DIRECTIONS.
Look for the word "hepatic" in the records, and copy each line where it appears.

_ _ _ _

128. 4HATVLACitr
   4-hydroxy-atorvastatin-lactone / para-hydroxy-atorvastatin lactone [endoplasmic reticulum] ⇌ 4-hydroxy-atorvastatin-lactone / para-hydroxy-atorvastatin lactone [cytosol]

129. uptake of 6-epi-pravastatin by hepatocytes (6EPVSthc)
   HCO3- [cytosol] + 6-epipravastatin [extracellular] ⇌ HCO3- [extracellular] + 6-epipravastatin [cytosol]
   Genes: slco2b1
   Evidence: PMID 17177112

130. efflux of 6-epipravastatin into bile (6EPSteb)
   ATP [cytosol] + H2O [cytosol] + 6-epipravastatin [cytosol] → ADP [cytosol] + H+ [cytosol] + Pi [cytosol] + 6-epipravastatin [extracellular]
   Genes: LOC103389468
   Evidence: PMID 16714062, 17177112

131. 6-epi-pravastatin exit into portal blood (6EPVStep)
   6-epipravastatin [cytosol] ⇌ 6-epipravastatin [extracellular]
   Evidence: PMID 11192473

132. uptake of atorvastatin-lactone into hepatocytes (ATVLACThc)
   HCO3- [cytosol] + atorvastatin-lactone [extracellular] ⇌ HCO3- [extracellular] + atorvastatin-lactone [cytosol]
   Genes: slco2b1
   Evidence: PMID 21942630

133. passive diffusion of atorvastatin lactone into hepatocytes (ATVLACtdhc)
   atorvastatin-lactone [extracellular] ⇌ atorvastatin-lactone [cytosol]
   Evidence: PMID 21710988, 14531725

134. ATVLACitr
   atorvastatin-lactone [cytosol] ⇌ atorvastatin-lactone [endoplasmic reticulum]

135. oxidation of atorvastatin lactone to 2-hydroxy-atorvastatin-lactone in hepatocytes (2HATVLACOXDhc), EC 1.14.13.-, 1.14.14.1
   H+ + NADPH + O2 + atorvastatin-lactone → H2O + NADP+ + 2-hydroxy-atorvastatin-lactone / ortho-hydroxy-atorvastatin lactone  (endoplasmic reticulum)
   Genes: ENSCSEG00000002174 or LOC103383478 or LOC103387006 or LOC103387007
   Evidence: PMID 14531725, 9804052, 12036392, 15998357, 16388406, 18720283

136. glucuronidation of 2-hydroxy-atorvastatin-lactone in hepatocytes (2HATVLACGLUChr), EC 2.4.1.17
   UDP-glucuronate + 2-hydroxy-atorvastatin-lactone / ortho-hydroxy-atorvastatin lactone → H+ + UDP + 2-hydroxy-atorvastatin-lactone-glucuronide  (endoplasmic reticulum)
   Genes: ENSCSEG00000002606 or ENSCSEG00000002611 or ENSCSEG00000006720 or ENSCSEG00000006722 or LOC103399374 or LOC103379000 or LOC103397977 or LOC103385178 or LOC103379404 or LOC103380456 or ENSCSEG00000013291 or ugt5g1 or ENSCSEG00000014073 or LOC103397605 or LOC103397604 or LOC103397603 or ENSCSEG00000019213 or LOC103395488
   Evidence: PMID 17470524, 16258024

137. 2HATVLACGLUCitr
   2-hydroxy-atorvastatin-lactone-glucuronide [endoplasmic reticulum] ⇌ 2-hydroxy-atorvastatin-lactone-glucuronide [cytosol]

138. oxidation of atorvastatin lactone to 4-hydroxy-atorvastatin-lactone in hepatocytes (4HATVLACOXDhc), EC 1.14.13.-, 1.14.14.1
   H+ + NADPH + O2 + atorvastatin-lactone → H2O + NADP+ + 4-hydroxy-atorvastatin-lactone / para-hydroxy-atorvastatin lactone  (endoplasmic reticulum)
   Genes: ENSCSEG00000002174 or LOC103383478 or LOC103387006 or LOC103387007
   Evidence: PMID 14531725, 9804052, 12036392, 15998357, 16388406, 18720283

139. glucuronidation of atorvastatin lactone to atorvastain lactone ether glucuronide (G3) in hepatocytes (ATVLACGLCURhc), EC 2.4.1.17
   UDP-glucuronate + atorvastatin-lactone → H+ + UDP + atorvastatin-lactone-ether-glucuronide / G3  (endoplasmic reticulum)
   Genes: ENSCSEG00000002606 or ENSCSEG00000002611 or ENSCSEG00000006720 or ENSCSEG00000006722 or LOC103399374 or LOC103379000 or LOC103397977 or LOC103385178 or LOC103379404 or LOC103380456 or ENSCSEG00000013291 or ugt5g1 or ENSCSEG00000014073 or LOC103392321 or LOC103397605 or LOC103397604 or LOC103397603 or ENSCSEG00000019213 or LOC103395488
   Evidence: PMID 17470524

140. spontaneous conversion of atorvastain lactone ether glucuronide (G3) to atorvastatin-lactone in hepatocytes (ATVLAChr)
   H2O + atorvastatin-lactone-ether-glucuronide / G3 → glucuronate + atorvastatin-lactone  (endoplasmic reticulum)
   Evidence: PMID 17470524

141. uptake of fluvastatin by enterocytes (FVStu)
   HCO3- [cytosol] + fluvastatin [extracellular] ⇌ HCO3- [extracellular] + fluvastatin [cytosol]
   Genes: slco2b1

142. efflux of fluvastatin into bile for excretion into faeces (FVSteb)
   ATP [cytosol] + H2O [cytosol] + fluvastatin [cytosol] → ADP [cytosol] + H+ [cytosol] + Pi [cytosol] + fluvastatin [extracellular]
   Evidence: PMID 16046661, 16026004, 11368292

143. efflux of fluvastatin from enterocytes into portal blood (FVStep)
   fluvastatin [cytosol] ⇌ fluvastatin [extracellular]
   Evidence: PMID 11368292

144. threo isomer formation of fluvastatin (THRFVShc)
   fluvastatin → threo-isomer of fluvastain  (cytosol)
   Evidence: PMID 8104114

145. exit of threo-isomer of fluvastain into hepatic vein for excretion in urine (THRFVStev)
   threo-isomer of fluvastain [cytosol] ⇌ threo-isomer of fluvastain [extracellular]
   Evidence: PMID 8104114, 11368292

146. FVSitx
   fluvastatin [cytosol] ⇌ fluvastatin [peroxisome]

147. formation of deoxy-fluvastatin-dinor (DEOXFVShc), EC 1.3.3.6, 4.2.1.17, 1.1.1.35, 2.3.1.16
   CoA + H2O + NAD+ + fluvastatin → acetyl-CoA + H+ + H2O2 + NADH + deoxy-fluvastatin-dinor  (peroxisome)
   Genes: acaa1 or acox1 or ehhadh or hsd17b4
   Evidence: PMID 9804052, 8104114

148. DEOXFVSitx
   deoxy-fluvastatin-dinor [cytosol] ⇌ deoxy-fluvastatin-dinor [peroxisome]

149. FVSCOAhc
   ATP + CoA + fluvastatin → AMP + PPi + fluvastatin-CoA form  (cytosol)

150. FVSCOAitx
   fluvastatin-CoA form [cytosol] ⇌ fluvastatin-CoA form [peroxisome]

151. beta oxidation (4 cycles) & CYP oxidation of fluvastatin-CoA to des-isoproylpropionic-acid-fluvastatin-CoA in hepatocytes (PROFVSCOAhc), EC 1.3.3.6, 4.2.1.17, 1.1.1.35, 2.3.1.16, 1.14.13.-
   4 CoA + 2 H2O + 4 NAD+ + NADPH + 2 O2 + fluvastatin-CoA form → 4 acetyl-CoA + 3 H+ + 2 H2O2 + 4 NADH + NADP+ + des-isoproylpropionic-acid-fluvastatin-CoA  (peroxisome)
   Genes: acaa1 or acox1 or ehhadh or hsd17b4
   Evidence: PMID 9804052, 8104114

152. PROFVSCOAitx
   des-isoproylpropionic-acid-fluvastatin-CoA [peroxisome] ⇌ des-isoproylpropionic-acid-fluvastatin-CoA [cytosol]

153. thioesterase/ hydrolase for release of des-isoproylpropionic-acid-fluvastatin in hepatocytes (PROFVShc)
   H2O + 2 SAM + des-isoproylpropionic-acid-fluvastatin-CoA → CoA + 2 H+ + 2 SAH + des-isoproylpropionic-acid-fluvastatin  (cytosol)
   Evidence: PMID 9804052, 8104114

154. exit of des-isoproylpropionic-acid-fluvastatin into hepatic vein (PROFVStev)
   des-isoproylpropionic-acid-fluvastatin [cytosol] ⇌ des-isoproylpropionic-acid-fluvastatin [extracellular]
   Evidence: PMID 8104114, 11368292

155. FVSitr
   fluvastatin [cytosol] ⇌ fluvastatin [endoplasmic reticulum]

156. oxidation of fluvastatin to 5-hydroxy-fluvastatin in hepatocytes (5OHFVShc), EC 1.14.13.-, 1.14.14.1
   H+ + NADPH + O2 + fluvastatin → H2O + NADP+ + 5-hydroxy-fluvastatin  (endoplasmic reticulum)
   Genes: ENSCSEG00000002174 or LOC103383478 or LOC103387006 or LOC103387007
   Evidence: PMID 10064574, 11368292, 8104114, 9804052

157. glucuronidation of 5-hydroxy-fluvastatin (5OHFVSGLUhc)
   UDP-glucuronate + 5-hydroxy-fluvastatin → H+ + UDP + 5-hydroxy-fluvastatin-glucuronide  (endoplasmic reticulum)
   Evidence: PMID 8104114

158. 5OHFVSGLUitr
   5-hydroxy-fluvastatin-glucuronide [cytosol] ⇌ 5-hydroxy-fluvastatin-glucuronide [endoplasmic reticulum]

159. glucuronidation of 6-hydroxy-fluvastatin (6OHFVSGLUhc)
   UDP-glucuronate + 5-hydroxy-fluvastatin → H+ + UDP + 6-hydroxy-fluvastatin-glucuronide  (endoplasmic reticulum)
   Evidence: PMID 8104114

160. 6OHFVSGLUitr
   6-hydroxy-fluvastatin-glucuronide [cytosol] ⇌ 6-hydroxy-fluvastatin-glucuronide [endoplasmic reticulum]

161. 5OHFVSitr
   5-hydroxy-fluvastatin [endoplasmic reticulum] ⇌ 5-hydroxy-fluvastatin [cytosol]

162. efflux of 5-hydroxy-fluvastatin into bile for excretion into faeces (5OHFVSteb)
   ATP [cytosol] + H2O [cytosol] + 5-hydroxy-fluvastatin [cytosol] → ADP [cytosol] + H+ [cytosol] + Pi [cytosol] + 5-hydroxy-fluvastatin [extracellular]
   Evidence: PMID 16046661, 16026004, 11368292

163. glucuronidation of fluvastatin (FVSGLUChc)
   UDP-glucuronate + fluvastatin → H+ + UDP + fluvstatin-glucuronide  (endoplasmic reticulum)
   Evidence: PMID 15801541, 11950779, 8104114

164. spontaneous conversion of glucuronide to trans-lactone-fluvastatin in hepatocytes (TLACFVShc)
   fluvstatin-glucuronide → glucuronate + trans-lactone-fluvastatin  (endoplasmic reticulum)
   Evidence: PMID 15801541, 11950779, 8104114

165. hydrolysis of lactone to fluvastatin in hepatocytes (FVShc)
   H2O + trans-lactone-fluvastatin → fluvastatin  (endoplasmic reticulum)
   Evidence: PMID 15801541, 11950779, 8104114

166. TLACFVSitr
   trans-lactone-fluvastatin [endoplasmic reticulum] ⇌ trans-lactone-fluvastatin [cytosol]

_ _ _ _

SOLUTION.
145. exit of threo-isomer of fluvastain into hepatic vein for excretion in urine (THRFVStev)
154. exit of des-isoproylpropionic-acid-fluvastatin into hepatic vein (PROFVStev)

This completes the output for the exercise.